Data entries:
Content starts

# positive regulation of cell development (GO:0010720)

Organism: Caenorhabditis elegans
Source: WormEnrichr library GO Biological Process AutoRIF Predicted zscore
Set type: genes predicted for the term from their co-expression with genes already linked to it

Genes (200):
F41H10.3 rpi-2 wdfy-3 din-1 madd-2 afd-1 gei-4 B0511.12 T28B11.1 nhr-4 fzr-1 gck-4 zoo-1 zfp-1 syg-2 nurf-1 rpm-1 grdn-1 hmp-1 dpy-21 F26F12.3 tbc-13 wnk-1 baz-2 Y43F8C.3
R04E5.8 pqe-1 hmr-1 ncam-1 sur-2 zag-1 kal-1 cls-3 sma-9 ing-3 vab-3 unc-84 let-711 ptp-3 mrck-1 F14B4.1 unc-33 pqn-15 F46H5.4 pqn-20 grk-1 daf-4 F52G3.1 F47G4.4 gpb-1
ptc-1 snrp-200 csk-1 par-3 sup-37 rig-4 unc-16 gei-8 Y50D7A.8 fnip-2 plx-2 osg-1 Y64G10A.7 daf-1 hmp-2 lat-1 syd-2 dlg-1 lin-36 F39C12.1 lgl-1 mnk-1 atg-9 ldb-1 K10C3.4
tol-1 ZK688.5 rga-9 attf-3 nhl-3 lin-59 tam-1 sax-3 M01B12.4 nhl-2 ceh-44 B0198.3 cnk-1 plx-1 bris-1 unc-26 pdzd-8 lron-11 chd-7 ttx-1 ehs-1 jmjd-2 sam-10 unc-71 tsct-2
ddr-1 let-765 egl-46 mbk-2 ebax-1 unc-70 rbr-2 set-19 dip-2 Y54G2A.26 npp-7 pqn-41 bet-1 pac-1 F57A8.1 mapk-15 maco-1 dsh-1 egl-27 ark-1 nsy-1 toe-4 mab-20 cam-1 phkb-1
sdc-3 miz-1 klp-20 toca-1 nhr-20 cnt-2 K09F5.6 tres-1 bltp-2 pqn-87 jac-1 unc-40 sor-1 snx-27 efn-4 W03G11.4 ddr-2 pqn-80 scd-1 mtm-3 spat-3 M03C11.3 C06B8.7 atf-7 let-526
src-1 rbc-2 dpy-27 frm-7 ceh-58 pis-1 gogo-1 vps-50 set-16 ncx-3 lit-1 ZK287.1 mel-11 cdh-4 cbp-1 unc-34 sup-17 kin-4 lin-17 unc-44 M02E1.1 Y39G10AR.11 sup-26 ssl-1 trpp-9
unc-73 cip-2A coh-1 lst-6 ten-1 nlr-1 ced-5 mig-38 F53B3.5 daf-19 smp-1 crb-1 vab-1 F07C6.4 rin-1 fmil-1 sax-7 spk-1 F54C8.6 bed-2 W06H8.6 spc-1 magi-1 mep-1 dep-1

Content ends

Exercise requirements: Could you reproduce every record exactly as written?

Output of the task:
# positive regulation of cell development (GO:0010720)

Organism: Caenorhabditis elegans
Source: WormEnrichr library GO Biological Process AutoRIF Predicted zscore
Set type: genes predicted for the term from their co-expression with genes already linked to it

Genes (200):
F41H10.3 rpi-2 wdfy-3 din-1 madd-2 afd-1 gei-4 B0511.12 T28B11.1 nhr-4 fzr-1 gck-4 zoo-1 zfp-1 syg-2 nurf-1 rpm-1 grdn-1 hmp-1 dpy-21 F26F12.3 tbc-13 wnk-1 baz-2 Y43F8C.3
R04E5.8 pqe-1 hmr-1 ncam-1 sur-2 zag-1 kal-1 cls-3 sma-9 ing-3 vab-3 unc-84 let-711 ptp-3 mrck-1 F14B4.1 unc-33 pqn-15 F46H5.4 pqn-20 grk-1 daf-4 F52G3.1 F47G4.4 gpb-1
ptc-1 snrp-200 csk-1 par-3 sup-37 rig-4 unc-16 gei-8 Y50D7A.8 fnip-2 plx-2 osg-1 Y64G10A.7 daf-1 hmp-2 lat-1 syd-2 dlg-1 lin-36 F39C12.1 lgl-1 mnk-1 atg-9 ldb-1 K10C3.4
tol-1 ZK688.5 rga-9 attf-3 nhl-3 lin-59 tam-1 sax-3 M01B12.4 nhl-2 ceh-44 B0198.3 cnk-1 plx-1 bris-1 unc-26 pdzd-8 lron-11 chd-7 ttx-1 ehs-1 jmjd-2 sam-10 unc-71 tsct-2
ddr-1 let-765 egl-46 mbk-2 ebax-1 unc-70 rbr-2 set-19 dip-2 Y54G2A.26 npp-7 pqn-41 bet-1 pac-1 F57A8.1 mapk-15 maco-1 dsh-1 egl-27 ark-1 nsy-1 toe-4 mab-20 cam-1 phkb-1
sdc-3 miz-1 klp-20 toca-1 nhr-20 cnt-2 K09F5.6 tres-1 bltp-2 pqn-87 jac-1 unc-40 sor-1 snx-27 efn-4 W03G11.4 ddr-2 pqn-80 scd-1 mtm-3 spat-3 M03C11.3 C06B8.7 atf-7 let-526
src-1 rbc-2 dpy-27 frm-7 ceh-58 pis-1 gogo-1 vps-50 set-16 ncx-3 lit-1 ZK287.1 mel-11 cdh-4 cbp-1 unc-34 sup-17 kin-4 lin-17 unc-44 M02E1.1 Y39G10AR.11 sup-26 ssl-1 trpp-9
unc-73 cip-2A coh-1 lst-6 ten-1 nlr-1 ced-5 mig-38 F53B3.5 daf-19 smp-1 crb-1 vab-1 F07C6.4 rin-1 fmil-1 sax-7 spk-1 F54C8.6 bed-2 W06H8.6 spc-1 magi-1 mep-1 dep-1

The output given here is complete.